И все-таки проглядел! Без пятнадцати одиннадцать как-то разом толпа образовалась, обычная, послересторанная: приостанавливались довыяснить отношения, происходил последний на сегодняшний день расклад на пары, просто говорили и прощались…
Он увидел жену — вроде ее — уже возле такси. И узнал лишь потому, как она резко вертанулась на месте и юркнула в открытую дверцу. Следом с той же стремительностью скрылся в такси и мужчина. В форме или нет, Михаил не заметил.

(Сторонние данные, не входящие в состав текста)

potassium-transporting ATPase activity (GO:0008556)
Danio rerio, FishEnrichr library GO Molecular Function 2018

Set type: genes annotated to a Gene Ontology molecular function

Genes (12):
atp1a1a, atp1a1b, atp1a2a, atp1a3a, atp1b1a, atp1b1b, atp1b2a, atp1b2b, atp1b3a, atp1b3b, atp1b4, atp6v1e1b
# heterotrimeric G-protein binding

Organism: Dictyostelium discoideum
Source: Gene Ontology annotations
Aspect: molecular function
Evidence codes: IDA direct assay

Binding to a heterotrimeric G-protein.

Genes annotated directly (1):
- DDB_G0271086 (hypothetical protein): enables, IDA PMID:27044073

Identifier: GO:0032795
Parent terms: is a protein-containing complex binding
# FAM129A

Organism: Homo sapiens
Source: miEAA, miRTarBase mature

microRNAs (44):
- hsa-miR-106a-5p
- hsa-miR-106b-5p
- hsa-miR-1228-3p
- hsa-miR-124-3p
- hsa-miR-130b-3p
- hsa-miR-17-5p
- hsa-miR-20a-5p
- hsa-miR-20b-5p
- hsa-miR-212-5p
- hsa-miR-2467-3p
- hsa-miR-25-3p
- hsa-miR-32-5p
- hsa-miR-3609
- hsa-miR-363-3p
- hsa-miR-367-3p
- hsa-miR-3678-3p
- hsa-miR-4474-5p
- hsa-miR-4699-5p
- hsa-miR-4793-3p
- hsa-miR-4796-3p
- hsa-miR-484
- hsa-miR-508-5p
- hsa-miR-515-5p
- hsa-miR-519a-3p
- hsa-miR-519b-3p
- hsa-miR-519c-3p
- hsa-miR-519d-3p
- hsa-miR-519d-5p
- hsa-miR-519e-5p
- hsa-miR-526b-3p
- hsa-miR-548ah-5p
- hsa-miR-548az-5p
- hsa-miR-548t-5p
- hsa-miR-5695
- hsa-miR-6512-3p
- hsa-miR-6720-5p
- hsa-miR-6849-3p
- hsa-miR-766-3p
- hsa-miR-7849-3p
- hsa-miR-8063
- hsa-miR-888-5p
- hsa-miR-92a-3p
- hsa-miR-92b-3p
- hsa-miR-93-5p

Машина, словно жену воровали и водитель заранее знал, куда ехать, ни секунды не медля, рванулась с места и… Он не только шагу не успел шагнуть, он даже подумать об этом не успел! Как стоял, так остался стоять — в полной ошарашенности, не веря, не желая верить свершившемуся! В то, что очень уж все просто: раз, прыг — и жизнь-то… жизнь-то распалась! А как дальше жить?.. И поплелся от ресторана, едва волоча ноги, хоть и был совершенно трезв. С выдергой в дипломате, которой оставалось лишь самому себе башку размозжить! Что же она наделала-то, все думал, что же она?! И набираясь сил, чтоб дожить до утра, твердил мысленно, что завтра в их большом промышленном городе произойдет маленькая трагедия. Чуть-чуть, совсем немного уменьшится его население. На два человека. Он будет кончать ее долго… А потом завершит и свои дела — на ее угасающих глазах… Так добрел Михаил до двери своей квартиры и, открывая еще, услышал женские громкие голоса… Лариска была дома! И те две девки из ресторана — с нею! Три бутылки вина с ресторанными штемпелями — на столе! «Не ругайся, — Лариска бросилась обнимать, — женушка твоя маленько загуляла!..» И с обескураживающей открытостью, не подозревая о том, что Михаил все видел, призналась, как в ресторане ее охмурял один офицер, подъезжал с разных сторон, в гости звал, а она ему ответила, заплатишь, мол, за наш столик, все к тебе поедем — тот зажался, денег с собой мало, заюлил, в следующий раз, говорит, ха-ха-ха… «А если бы он заплатил?» — столбенел Михаил. «Не заплатил бы», — твердила Лариска. «А если бы?!» — «Что я, дура, что ли, не вижу! Не ругайся же при людях». А он хоть и супил брови, сдерживался: внутри все таяло, радовался! Как щенок, как последний щенок — радовался,! И выпивал из принесенных бутылок, танцевал, а как уж потом целовал, как счастливо целовал жену!.. Как щенок.